Writing effective agent skills requires deep knowledge of prompt engineering. With the release of advanced reasoning models like Claude 3.5 Sonnet, ChatGPT o1, and DeepSeek-V3, prompt templates must focus on structured thinking. Developers are encouraged to use XML tags (e.g., <thought>, <context>, and <rules>) to isolate execution boundaries. Standardized prompts prevent agents from suffering from context drift, ensuring that long-running tasks remain aligned with the initial system parameters.

Exploring by SOC Occupations and Creator Profiles

What makes SkillMD unique is its taxonomy. Instead of simple text search, we parse and organize files according to the Standard Occupational Classification (SOC) system. This means you can discover skills written for Computer and Mathematical roles, Business and Financial operations, Legal, Design, and and Educational Instruction fields. By tracking creator profiles, developers can study how different teams organize their custom instructions, compare version updates, and fork public configs for specialized enterprise use cases.

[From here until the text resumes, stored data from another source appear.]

BPL1 (SGD:S000002300)
GO-CAM causal activity model. Organism: Saccharomyces cerevisiae S288C.

Annotated activities:
- BPL1 has biotin--[biotin carboxyl-carrier protein] ligase activity [direct assay, mutant phenotype: PMID 10551847, PMID 6108218]
- BPL1 has no recorded biological process [no data found: GO_REF:0000015]
Other statements:
- BPL1 (located in cytoplasm) [high throughput direct assay: PMID 11914276]
- BPL1 (located in cytoplasm) [high throughput direct assay: PMID 14562095]
- BPL1 (located in nucleus) [high throughput direct assay: PMID 14562095]
# mtlR regulon

Organism: Bacillus subtilis 168
Source: SubtiWiki

transcriptional activator, PRD-type

Activated targets (3):
Operon mtlA-mtlF-mtlD
  - mtlA (BSU_03981), mannitol-specific PTS, EIICB
  - mtlF (BSU_03982), mannitol-specific PTS, EIIA
  - mtlD (BSU_03990), mannitol-1-phosphate 5-dehydrogenase

Regulator gene: transcriptional regulator, PTS-dependent activator
Function: regulation of mannitol utilization
Locus: BSU_04160
MNXR148075: 6-Phospho-beta-D-galactoside 6-phosphogalactohydrolase

Reaction: alpha-D-galactose 6-phosphate + Alcohol = a 6-phospho-beta-D-galactoside + H2O
Not balanced or not checked.
Compounds:
- alpha-D-galactose 6-phosphate (MNXM1103987; chebi:47944), C6H13O9P, charge 0, SMILES O=P(O)(O)OC[C@H]1O[C@H](O)[C@H](O)[C@@H](O)[C@H]1O
- Alcohol (MNXM730847; seedM:cpd00057), HO*, charge 0, SMILES [*]O[H]
- a 6-phospho-beta-D-galactoside (MNXM96334; chebi:58534), C6H10O9P*, charge -2, SMILES [*]O[C@@H]1O[C@H](COP(=O)([O-])[O-])[C@H](O)[C@H](O)[C@H]1O
- H2O (WATER; mnx:WATER), H2O, charge 0, SMILES [H]O[H]
EC numbers: 3.2.1.85 (6-phospho-beta-galactosidase)

The same reaction in each source database:
- ModelSEED rxn06349 (6-Phospho-beta-D-galactoside 6-phosphogalactohydrolase; R03255): H2O + 6-Phospho-beta-D-galactoside = Alcohol + 6-Phospho-D-galactose
Organism: Homo sapiens

Regulation collected from pathway and interaction resources:
Small molecules without a cited paper, each acts on [this gene product]: 132971, 5755 [CancerDrugsDB]
Binding partners, no direction known: APP [HINT, InnateDB; PMID 21244100, 21832049]; HAP1 [HPRD, SPIKE; PMID 16169070, 16713569]; MAGEA4 [HINT, HuRI; PMID 33961781]; TSPYL2 [HINT, HuRI; PMID 33961781]

Intercellular roles and location: intracellular

Target: TSPYL1
Identifier: Q9H0U9
Protein name: Testis-specific Y-encoded-like protein 1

SkillMD operates as a high-performance index running on a fast Go backend and a highly responsive Astro SSR frontend. All search queries execute in milliseconds, featuring smart debouncing to prevent multiple API requests while keeping user data secure. Join our community of developers to standardize your AI agent instructions and optimize your LLM prompting workflows today.

8 QUESTIONS

Frequently Asked Questions

A practical guide to agent skills: what they are, how to inspect them, and how SkillMD helps you explore the ecosystem.